The Seller shall be liable without limitation on the basis of its own guarantee promise, unless otherwise regulated in this respect, and on the basis of mandatory liability, such as under the Product Liability Act.
The seller shall not be liable for the recovery of data unless it has caused the loss intentionally or through gross negligence and the customer has ensured that a data backup has been made so that the data can be reconstructed with reasonable effort. Otherwise, the seller’s liability is excluded.
The seller shall not be liable for the loss of a consignment in the event of a storage or garage contract, irrespective of a different designation, between the buyer and the commissioned transport company. The above liability regulations also apply with regard to the liability of the seller for his vicarious agents and legal representatives.
Use of customer data
With regard to all data concerning the business relationship with the customer, the data protection regulations apply, which can be found in our online store. For further questions on the subject of data protection, the buyer can refer to the information page www.viveroo.com/datenschutz/. Otherwise, the buyer can send inquiries to info@viveroo.com.

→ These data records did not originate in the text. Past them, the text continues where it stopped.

Ubiquinone and other terpenoid-quinone biosynthesis in Liquorilactobacillus cacaonum DSM 21116
Subsystem of Lactobacillus cacaonum DSM 21116 (Tjmoutinho/Lactobacillus), a genome-scale metabolic model of Liquorilactobacillus cacaonum DSM 21116. It holds 14 reactions and 11 genes.
The model file names no subsystems; reactions are grouped by the subsystem or pathway that their identifiers have in BiGG, VMH, KEGG or MetaCyc.

reaction | equation | compartment | EC | gene rule | PMID
rxn00527_c: L-Tyrosine:2-oxoglutarate aminotransferase | 2-Oxoglutarate + L-Tyrosine <-> L-Glutamate + p-hydroxyphenylpyruvate | cytosol | 2.6.1.1, 2.6.1.5, 2.6.1.57 | (1423729_._3_._peg_._136 or 1423729_._3_._peg_._902) or 1423729_._3_._peg_._561 or 1423729_._3_._peg_._525 | -
rxn02831_c: O-Succinylbenzoate:CoA ligase (AMP-forming) | ATP + CoA + Succinylbenzoate <-> PPi + AMP + H+ + Succinylbenzoyl-CoA | cytosol | 6.2.1.26 | 1423729_._3_._peg_._1687 | -
rxn05024_c: 4-(2-carboxyphenyl)-4-oxobutanoyl-CoA dehydratase (cyclizing) | H+ + Succinylbenzoyl-CoA -> H2O + 1,4-Dihydroxy-2-naphthoyl-CoA | cytosol | 4.1.3.36 | 1423729_._3_._peg_._1686 | -
rxn01258_c: Chorismate hydroxymutase | Chorismate <-> Isochorismate | cytosol | 5.4.4.2, 5.4.99.6 | 1423729_._3_._peg_._1575 or 1423729_._3_._peg_._1575 or 1423729_._3_._peg_._1575 | -
rxn11702_c: 2-succinyl-5-enolpyruvyl-6-hydroxy-3-cyclohexene-1-carboxylate synthase | 2-Oxoglutarate + H+ + Isochorismate -> CO2 + 2-Succinyl-5-enolpyruvyl-6-hydroxy-3-cyclohexene-1-carboxylate | cytosol | 2.2.1.9 | 1423729_._3_._peg_._1576 | -
rxn11703_c: 2-succinyl-6-hydroxy-2,4-cyclohexadiene-1-carboxylate synthase | 2-Succinyl-5-enolpyruvyl-6-hydroxy-3-cyclohexene-1-carboxylate -> Pyruvate + SHCHC | cytosol | 4.2.99.20 | 1423729_._3_._peg_._1577 | -
rxn02832_c: (1R,6R)-6-hydroxy-2-succinylcyclohexa-2,4-diene-1-carboxylate hydrolyase (2-succinylbenzoate-forming) | H2O + Succinylbenzoate <-> SHCHC | cytosol | 4.2.1.113 | 1423729_._3_._peg_._1578 or 1423729_._3_._peg_._1750 | -
rxn03397_c | S-Adenosyl-L-methionine + 2-Octaprenyl-6-methoxy-1,4-benzoquinone -> S-Adenosyl-homocysteine + H+ + 2-Octaprenyl-3-methyl-6-methoxy-1,4-benzoquinone | cytosol | 2.1.1.201 | - | -
rxn04139_c: 2-Octaprenyl-3-methyl-6-methoxy-1,4-benzoquinone ,NADPH2:oxygen oxidoreductase | NADPH + O2 + H+ + 2-Octaprenyl-3-methyl-6-methoxy-1,4-benzoquinone -> H2O + NADP + 2-Octaprenyl-3-methyl-5-hydroxy-6-methoxy-1,4-benzoquinone | cytosol | 1.14.13.- | - | -
rxn11946_c: 3-demethylubiquinone-9 3-o-methyltransferase | S-Adenosyl-L-methionine + 2-Octaprenyl-3-methyl-5-hydroxy-6-methoxy-1,4-benzoquinone -> S-Adenosyl-homocysteine + H+ + Ubiquinone-8 | cytosol | 2.1.1.64 | - | -
rxn03395_c: S-adenosyl-L-methionine:3-(all-trans-octaprenyl)benzene-1,2-diol 2-O-methyltransferase | S-Adenosyl-L-methionine + 2-Octaprenyl-6-hydroxyphenol -> S-Adenosyl-homocysteine + H+ + 2-Octaprenyl-6-methoxyphenol | cytosol | 2.1.1.222 | - | -
rxn00966_c: chorismate pyruvate-lyase (4-hydroxybenzoate-forming) | Chorismate -> Pyruvate + 4-Hydroxybenzoate | cytosol | 4.1.3.40 | - | -
rxn03893_c: all-trans-octaprenyl-diphosphate:4-hydroxybenzoate 3-octaprenyltransferase | 4-Hydroxybenzoate + Farnesylfarnesylgeraniol -> PPi + H+ + 3-Octaprenyl-4-hydroxybenzoate | cytosol | 2.5.1.-, 2.5.1.39 | - | -
rxn03393_c: 3-octaprenyl-4-hydroxybenzoate carboxy-lyase | H+ + 3-Octaprenyl-4-hydroxybenzoate -> CO2 + 2-Octaprenylphenol | cytosol | 4.1.1.- | - | -
Fatty acid oxidation in Salmonella enterica subsp enterica serovar Enteritidis str 62 1976
Subsystem of AGORA2 Salmonella enterica subsp enterica serovar Enteritidis str 62 1976, a genome-scale metabolic model of Salmonella enterica subsp enterica serovar Enteritidis str 62 1976, version 2.01. It holds 10 reactions and 7 genes.

reaction | equation | compartment | EC | gene rule | PMID
ACACT2r: acetyl-CoA C-acyltransferase (butanoyl-CoA) (r) | Acetyl-CoA + Butanoyl-CoA <-> 3-Oxohexanoyl-CoA + Coenzyme A | cytosol | 2.3.1.16 | (SEEE1976_RS37010 or SEEE1976_RS27455) or (SEEE1976_RS27455 or SEEE1976_RS35955 or SEEE1976_RS37010) | -
ACACT3r: acetyl-CoA C-acyltransferase (hexanoyl-CoA) (r) | Acetyl-CoA + Hexanoyl-CoA (n-C6:0CoA) <-> 3-Oxooctanoyl-CoA + Coenzyme A | cytosol | 2.3.1.16 | SEEE1976_RS27455 or SEEE1976_RS37010 | -
ACACT4r: acetyl-CoA C-acyltransferase (octanoyl-CoA) (r) | Acetyl-CoA + Octanoyl-CoA (n-C8:0CoA) <-> 3-Oxodecanoyl-CoA + Coenzyme A | cytosol | 2.3.1.16 | SEEE1976_RS37010 or SEEE1976_RS27455 | -
ACACT5r: acetyl-CoA C-acyltransferase (decanoyl-CoA) (r) | Acetyl-CoA + Decanoyl-CoA (n-C10:0CoA) <-> 3-Oxododecanoyl-CoA + Coenzyme A | cytosol | 2.3.1.16 | SEEE1976_RS27455 or SEEE1976_RS37010 | -
ACACT6r: acetyl-CoA C-acyltransferase (dodecanoyl-CoA) (r) | Acetyl-CoA + Dodecanoyl-CoA (n-C12:0CoA) <-> 3-Oxotetradecanoyl-CoA + Coenzyme A | cytosol | 2.3.1.16 | SEEE1976_RS37010 or SEEE1976_RS27455 | -
ACACT7r: acetyl-CoA C-acyltransferase (tetradecanoyl-CoA) (r) | Acetyl-CoA + Tetradecanoyl-CoA (n-C14:0CoA) <-> 3-oxopalmitoyl-CoA(4-) + Coenzyme A | cytosol | 2.3.1.16 | SEEE1976_RS37010 or SEEE1976_RS27455 | -
ACOATA: Acetyl Coenzyme A Acp Transacylase | acyl carrier protein + Acetyl-CoA <-> Acetyl-ACP + Coenzyme A | cytosol | 2.3.1.38 | SEEE1976_RS31005 and SEEE1976_RS30985 | -
BBTCOAOX: Butyrobetainyl-CoA conversion to crotonobetainyl-CoA | gamma-butyrobetainyl-CoA + Nicotinamide adenine dinucleotide <-> crotonobetainyl-CoA + proton + Nicotinamide adenine dinucleotide - reduced | cytosol | - | - | -
CRNCBCT: crotonobetainyl-CoA: carnitine CoA transferase | L-Carnitine + crotonobetainyl-CoA <-> L-Carnitinyl-CoA + crotonobetaine | cytosol | 2.8.3.21 | SEEE1976_RS29265 | -
MCOATA: Malonyl Coenzyme A-Acp Transacylase | acyl carrier protein + Malonyl-CoA <-> Coenzyme A + Malonyl-[acyl-carrier protein] | cytosol | 2.3.1.85 | SEEE1976_RS30990 | -

Genes: SEEE1976_RS37010, SEEE1976_RS27455, SEEE1976_RS35955, SEEE1976_RS31005, SEEE1976_RS30985, SEEE1976_RS29265, SEEE1976_RS30990
One subsystem of Leifsonia_xyli_subsp._xyli_str._CTCB07_SEED_model (yw595/SEED), a genome-scale metabolic model of Leifsonia xyli subsp. xyli str. CTCB07: 7 reactions and 9 genes.

- NADP + Shikimate <=> NADPH + H+ + 3-Dehydroshikimate in the cytosol. Shikimate:NADP+ 5-oxidoreductase (EC 1.1.1.282), encoded by (peg.1160) or (peg.466).
- H2O + Phosphoenolpyruvate + D-Erythrose4-phosphate => Phosphate + H+ + DAHP in the cytosol. Phosphoenolpyruvate:D-erythrose-4-phosphate (EC 4.1.2.15), encoded by (peg.1871) or (peg.557).
- DAHP => Phosphate + H+ + 5-Dehydroquinate in the cytosol. 2-Dehydro-3-deoxy-D-arabino-heptonate 7-phosphate phosphate-lyase (EC 4.2.3.4), encoded by peg.469.
- 5-Dehydroquinate => H2O + 3-Dehydroshikimate in the cytosol. 3-Dehydroquinate hydro-lyase (EC 4.2.1.10), encoded by peg.471.
- ATP + Shikimate <=> ADP + 3-phosphoshikimate in the cytosol. ATP:shikimate 3-phosphotransferase (EC 2.7.1.71), encoded by peg.468.
- Phosphoenolpyruvate + 3-phosphoshikimate <=> Phosphate + H+ + 5-O--1-Carboxyvinyl-3-phosphoshikimate in the cytosol. Phosphoenolpyruvate:3-phosphoshikimate (EC 2.5.1.19), encoded by peg.899.
- 5-O--1-Carboxyvinyl-3-phosphoshikimate => Phosphate + H+ + Chorismate in the cytosol. 5-O-(1-Carboxyvinyl)-3-phosphoshikimate phosphate-lyase (EC 4.2.3.5), encoded by peg.467.

Genes: peg.1160, peg.466, peg.899, peg.469, peg.471, peg.1871, peg.557, peg.467, peg.468

Subsystem: Common Pathway For Synthesis of Aromatic Compounds (DAHP synthase to chorismate)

Information on dispute resolution
The EU Commission provides a platform for online dispute resolution on the Internet at the following link: https://webgate.ec.europa.eu/odr/ This platform serves as a contact point for the out-of-court settlement of disputes arising from online purchase or service contracts in which a consumer is involved. The seller is neither obliged nor willing to participate in a dispute resolution procedure before a consumer arbitration board.
Place of jurisdiction, applicable law, partial invalidity
In business transactions with merchants and legal entities under public law, Paderborn is agreed as the place of jurisdiction for all legal disputes arising from the contract, including actions on bills of exchange and checks; the seller is also entitled to file suit at the customer’s registered office.
German law shall apply exclusively. In business transactions with consumers within the European Union, the law of the consumer’s place of residence may also be applicable, provided that consumer law provisions are mandatory.
If individual provisions of the delivery contract or these General Terms and Conditions are invalid, the remaining provisions shall remain valid.